When everyone is ready, go ahead and put the new bird down slowly and stand next to it. Some of your birds will show undue aggression--hackles and tails flared, growling, walking sideways towards the new bird, pecking aggressively at the ground, etc. This is heavy-duty disrespect and trash talk and not just simple curiosity-- warn them off with a firm, "Nooo--!" and take a step towards them if need be. You may need to chase off aggressors a bit. The new bird will either want to run away from aggressors or fight them.

The pictures below show a typical Meet & Greet with a new adult hen.

Lily, the new white Sultan hen on the right, meeting the flock. Note how close we stand. The other hens are alert, heads and tails up.

Boots, the bantam partridge Cochin on the right and Lily each grow an attitude and start throwing threat postures at each other.  New chickens will either act submissive and duck and run, or flare up.  Note Lily’s reddened face and flared tail, she’d already decided she wasn’t gonna take any guff from Boots.

Uh oh, henfight! It wasn't serious, and we moved right in to break things up. But here you can see how even hens can raise their hackles!


Jack’s Henhouse


Jack’s Henhouse


Jack’s Henhouse

YOU are the Head Roo, remember, and what you say, GOES. Be gentle in shooing away any bullies however, your little feather children love you and they are jealous because they value your attention, after all--and newcomers are a threat to their position in the pecking order AND your affections.
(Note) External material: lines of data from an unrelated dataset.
Subunit: TRDN
Organism: Homo sapiens

Predicted complexes listed under this subunit:
- TRDN, TMEM205 [hu.MAP2]
- TRDN, MPV17L2 [hu.MAP3]
- ABCC5, TRDN, TMEM205 [hu.MAP2]
- GOLIM4, ABCC5, TRDN, TMEM205 [hu.MAP2]
# RNA processing > pre-mRNA splicing > U2-type-intron-specific major spliceosome > U4/U6 small nuclear ribonucleoprotein particle (snRNP)

Organism: Ceratophyllum demersum
Source: MapMan bin assignment (PLAZA 5.0)

RNA processing > pre-mRNA splicing > U2-type-intron-specific major spliceosome > U4/U6 small nuclear ribonucleoprotein particle (snRNP) > protein factor (PRPF3) (2):
- CDE10G0729
- CDE10G0582

RNA processing > pre-mRNA splicing > U2-type-intron-specific major spliceosome > U4/U6 small nuclear ribonucleoprotein particle (snRNP) > protein factor (PRPF4) (1):
- CDE04G0356

RNA processing > pre-mRNA splicing > U2-type-intron-specific major spliceosome > U4/U6 small nuclear ribonucleoprotein particle (snRNP) > protein factor (PRPF31) (1):
CDE11G0115

RNA processing > pre-mRNA splicing > U2-type-intron-specific major spliceosome > U4/U6 small nuclear ribonucleoprotein particle (snRNP) > protein factor (NHP2L1/SNU13) (4):
- CDE02G0244
- CDE04G3448
- CDE05G2732
- CDE05G2571

Identifier: 16.2.1.3
Parent terms: is a RNA processing > pre-mRNA splicing > U2-type-intron-specific major spliceosome
Child terms with annotated genes: RNA processing > pre-mRNA splicing > U2-type-intron-specific major spliceosome > U4/U6 small nuclear ribonucleoprotein particle (snRNP) > protein factor (PRPF3) (2); RNA processing > pre-mRNA splicing > U2-type-intron-specific major spliceosome > U4/U6 small nuclear ribonucleoprotein particle (snRNP) > protein factor (PRPF4) (1); RNA processing > pre-mRNA splicing > U2-type-intron-specific major spliceosome > U4/U6 small nuclear ribonucleoprotein particle (snRNP) > protein factor (PRPF31) (1); RNA processing > pre-mRNA splicing > U2-type-intron-specific major spliceosome > U4/U6 small nuclear ribonucleoprotein particle (snRNP) > protein factor (NHP2L1/SNU13) (4)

Praise good behavior. Maintain a protective 'This is MY BABY' attitude, even though the new bird is an adult. Be prepared to stick around for at least 20 minutes. After a while, your flock will remember they have better things to do, lose interest and wander away. After that it's safe to go back inside the house, leaving the new bird to it's own devices--but do step outside every 30 minutes or so the rest of the afternoon to check on how things are going, and keep an ear out for any fighting. The next day, spend some time with your flock praising them and passing out goodies to help sooth hurt feelings and reinforce your position as parent, provider and god.  Chickens DO experience emotions the same as you and I, and jealousy is one of them.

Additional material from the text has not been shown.